• _Assignment_
Please keep to the lines below from the one with "Pathway figure: Endothelial" through the one with "Targeting the TGFβ", and restate them word for word, ends included.

Data excerpts

----

r_2789: MLCL (1-16:0, 2-18:1, 4-18:1):PC (1-16:1, 2-16:1) acyltransferase, mitochondrial membrane | monolysocardiolipin (1-16:0, 2-18:1, 4-18:1) + phosphatidylcholine (1-16:1, 2-16:1) <=> cardiolipin (1-16:0, 2-18:1, 3-16:1, 4-18:1) + 1-acylglycerophosphocholine (16:1) | mitochondrial membrane | 2.3.1.23 | TAZ1 | 22345606
r_2788: MLCL (1-16:0, 2-18:1, 4-18:1):PC (1-16:0, 2-16:1) acyltransferase, mitochondrial membrane | monolysocardiolipin (1-16:0, 2-18:1, 4-18:1) + phosphatidylcholine (1-16:0, 2-16:1) <=> cardiolipin (1-16:0, 2-18:1, 3-16:1, 4-18:1) + 1-acylglycerophosphocholine (16:0) | mitochondrial membrane | 2.3.1.23 | TAZ1 | 22345606
r_2791: MLCL (1-16:0, 2-18:1, 4-18:1):PC (1-18:1, 2-16:1) acyltransferase, mitochondrial membrane | monolysocardiolipin (1-16:0, 2-18:1, 4-18:1) + phosphatidylcholine (1-18:1, 2-16:1) <=> cardiolipin (1-16:0, 2-18:1, 3-16:1, 4-18:1) + 1-acylglycerophosphocholine (18:1) | mitochondrial membrane | 2.3.1.23 | TAZ1 | 22345606
r_2795: MLCL (1-16:0, 2-18:1, 4-18:1):PC (1-18:1, 2-18:1) acyltransferase, mitochondrial membrane | monolysocardiolipin (1-16:0, 2-18:1, 4-18:1) + phosphatidylcholine (1-18:1, 2-18:1) <=> 1-acylglycerophosphocholine (18:1) + cardiolipin (1-16:0, 2-18:1, 3-18:1, 4-18:1) | mitochondrial membrane | 2.3.1.23 | TAZ1 | 22345606
r_2811: MLCL (1-16:1, 2-18:1, 4-18:1):PC (1-18:1, 2-18:1) acyltransferase, mitochondrial membrane | monolysocardiolipin (1-16:1, 2-18:1, 4-18:1) + phosphatidylcholine (1-18:1, 2-18:1) <=> 1-acylglycerophosphocholine (18:1) + cardiolipin (1-16:1, 2-18:1, 3-18:1, 4-18:1) | mitochondrial membrane | 2.3.1.23 | TAZ1 | 22345606
r_2818: lysoPC acyltransferase (1-18:1, 2-16:1), mitochondrial membrane | 1-acylglycerophosphocholine (18:1) + palmitoleoyl-CoA(4-) => phosphatidylcholine (1-18:1, 2-16:1) + CoA | mitochondrial membrane | - | - | -
r_2819: lysoPC acyltransferase (1-18:1, 2-18:1), mitochondrial membrane | 1-acylglycerophosphocholine (18:1) + oleoyl-CoA => phosphatidylcholine (1-18:1, 2-18:1) + CoA | mitochondrial membrane | - | - | -
r_2808: MLCL (1-16:1, 2-18:1, 4-18:1):PC (1-16:0, 2-18:1) acyltransferase, mitochondrial membrane | monolysocardiolipin (1-16:1, 2-18:1, 4-18:1) + phosphatidylcholine (1-16:0, 2-18:1) <=> 1-acylglycerophosphocholine (16:0) + cardiolipin (1-16:1, 2-18:1, 3-18:1, 4-18:1) | mitochondrial membrane | 2.3.1.23 | TAZ1 | 22345606
r_2792: MLCL (1-16:0, 2-18:1, 4-18:1):PC (1-16:0, 2-18:1) acyltransferase, mitochondrial membrane | monolysocardiolipin (1-16:0, 2-18:1, 4-18:1) + phosphatidylcholine (1-16:0, 2-18:1) <=> 1-acylglycerophosphocholine (16:0) + cardiolipin (1-16:0, 2-18:1, 3-18:1, 4-18:1) | mitochondrial membrane | 2.3.1.23 | TAZ1 | 22345606
r_2812: lysoPC acyltransferase (1-16:0, 2-16:1), mitochondrial membrane | 1-acylglycerophosphocholine (16:0) + palmitoleoyl-CoA(4-) => phosphatidylcholine (1-16:0, 2-16:1) + CoA | mitochondrial membrane | - | - | -
r_2813: lysoPC acyltransferase (1-16:0, 2-18:1), mitochondrial membrane | 1-acylglycerophosphocholine (16:0) + oleoyl-CoA => phosphatidylcholine (1-16:0, 2-18:1) + CoA | mitochondrial membrane | - | - | -
r_2793: MLCL (1-16:0, 2-18:1, 4-18:1):PC (1-16:1, 2-18:1) acyltransferase, mitochondrial membrane | monolysocardiolipin (1-16:0, 2-18:1, 4-18:1) + phosphatidylcholine (1-16:1, 2-18:1) <=> 1-acylglycerophosphocholine (16:1) + cardiolipin (1-16:0, 2-18:1, 3-18:1, 4-18:1) | mitochondrial membrane | 2.3.1.23 | TAZ1 | 22345606
A biochemical reaction

Equation
Cocaine + H2O <=> Ecgonine methyl ester + Benzoate

Compounds
* H2O (C00001, H2O)
* Benzoate (C00180, C7H6O2)
* Cocaine (C01416, C17H21NO4)
* Ecgonine methyl ester (C12448, C10H17NO3)

Substrate-product pairs
* Cocaine / Ecgonine methyl ester (RC00055)
* Benzoate / Cocaine (RC00523)

Pathways
* Tropane, piperidine and pyridine alkaloid biosynthesis (map00960)
* Metabolic pathways (map01100)
* Biosynthesis of secondary metabolites (map01110)

This reaction is cocaine benzoylhydrolase.
KEGG reaction R06728

Enzymes
* carboxylesterase (EC 3.1.1.1)
* cocaine esterase (EC 3.1.1.84)

Orthologs
* carboxylesterase 1 (CES1, K01044): human CES1

Comment
* cocaine esterase

Cross-references
* RHEA: 27509
Candidate Homo sapiens genes, from OCR of the figure and alias matching: ALAD, HMBS, UROD, UROS, CPOX, PPOX, FECH, CBS
Candidate Mus musculus genes, from OCR of the figure and alias matching: oh, Alad, Hmbs, Urod, Uros, Cpox, Ppox, Fech, hs, Cbs

Caption: Other than its role as an oxygen carrier in hemoglobin, heme is an essential cofactor in several processes of the intermediate metabolism. As a consequence of an enzyme impairment in the pathway of heme biosynthesis, -aminolevulinic acid and porphobilinogen accumulate: -aminolevulinic acid, in particular, self-reacts in the presence of iron, to yield ROS and dioxovaleric acid, a highly reactive oxidant. This is deemed one of the main mechanisms which cause tissue damage in acute porphyrias. Nitric oxide synthases, tryptophan 2,3-dioxygenase, cystathionine -synthase, and soluble guanylate cyclases are all hemeproteins. Nitric oxide inhibits endothelin-1 expression at a translational level; additionally, cyclic guanosine monophoshate has inhibitory effects on the signaling pathway which starts from endothelin receptors. Nitric oxide synthases require tetrahydrobiopterin (BH4) as a cofactor. In conditions of BH4 deficiency, “uncoupled” reactions may yield peroxynitrite, a highly reactive oxidant and nitrating species (to which cystathionine -synthase, the first enzyme in the trans-sulfuration pathway of homocysteine, may be particularly sensitive []). ALAD, -aminolevulinic acid dehydratase; ALAS, -aminolevulinic acid synthase; CBS, cystathionine -synthase; cGMP, cyclic guanosine monophoshate; CPOX, coproporphyrinogen oxidase; Fe, iron atom; FECH, ferrochelatase; GTP, guanosine triphosphate; HMBS, hydroxymethylbilane synthase; NOS, nitric oxide synthase; PLP, pyridoxal phosphate; ppET-1, preproendothelin-1; PPOX, protoporphyrinogen oxidase; ROS, reactive oxygen species; TDO, tryptophan 2,3-dioxygenase, UROD, uroporphyrinogen decarboxylase; UROS, uroporphyrinogen synthase; Created with BioRender.com (accessed on 12 May 2022).
Paper: Endothelial Dysfunction in Acute Hepatic Porphyrias. Andrea Ricci, et al. Diagnostics (Basel). 2022 Jun;12(6):1303. PMC9221615, F9
Pathway figure: Endothelial Dysfunction in Acute Hepatic Porphyrias
Targeting the TGFB signalling pathway in disease
Targeting the TGFβ signalling pathway in disease. Rosemary J. Akhurst, et al. Nat Rev Drug Discov. ;11(10):790-811. PMC3520610, Figure 1

The transforming growth factor-β (TGFβ) ligands are synthesized as a large latent TGFβ complex consisting of mature dimeric TGFβ associated with its latency-associated peptide (LAP) and a latent TGFβ-binding protein (LTBP) (not shown). Upon activation, TGFβ dimers induce heteromeric complex formation between specific type II and type I receptors (such as TGFβ receptortype II (TpRII) andTpRI, respectively). Type II receptors then transphosphorylate the type I receptors, which propagate the signal into the cell by phosphorylating TGFβ receptor-specific SMADs (R-SMADs: SMAD2 and SMAD3). They form heteromeric complexes with the common mediator SMAD (co-SMAD: SMAD4) and translocate to the nucleus. Once in the nucleus, the R-SMAD-co-SMAD complex preferentially associates with the genomic SMAD-binding element (SBE) in a sequence-specific manner. However, high-affinity binding of the R-SMAD-co-SMAD complex with the SBE generally occurs in concert with other DNA-binding transcription factors that bind to distinct sequences adjacent to the SBE. The nuclear proteins SKI and SNO (also known as SKIL) antagonize the transcriptional regulation by SMADs. An inhibitory SMAD (I-SMAD), SMAD7, inhibits the TGFβ pathway through multiple mechanisms, including by mediating the degradation of the type I receptor, inhibiting phosphorylation of R-SMADs by the type I receptor kinase or inhibiting the formation of the R-SMAD–co-SMAD complex. In addition to regulating transcription, R-SMADs can modulate microRNA (miRNA) biogenesis by facilitating the processing of primary miRNA into precursor miRNA in the nucleus. The co-SMAD is not required for the regulation of miRNA biosynthesis by R-SMADs. ‘mG’ and ‘AAAAA’ represent 5′ capping and 3′ polyadenylation of mRNAs, respectively.

Text mining of the figure suggests these Homo sapiens genes: SMAD3, SMAD7, SMAD2, SMAD4, SKI, DROSHA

----

• _Solution to this problem_
Pathway figure: Endothelial Dysfunction in Acute Hepatic Porphyrias
Targeting the TGFB signalling pathway in disease
Targeting the TGFβ signalling pathway in disease. Rosemary J. Akhurst, et al. Nat Rev Drug Discov. ;11(10):790-811. PMC3520610, Figure 1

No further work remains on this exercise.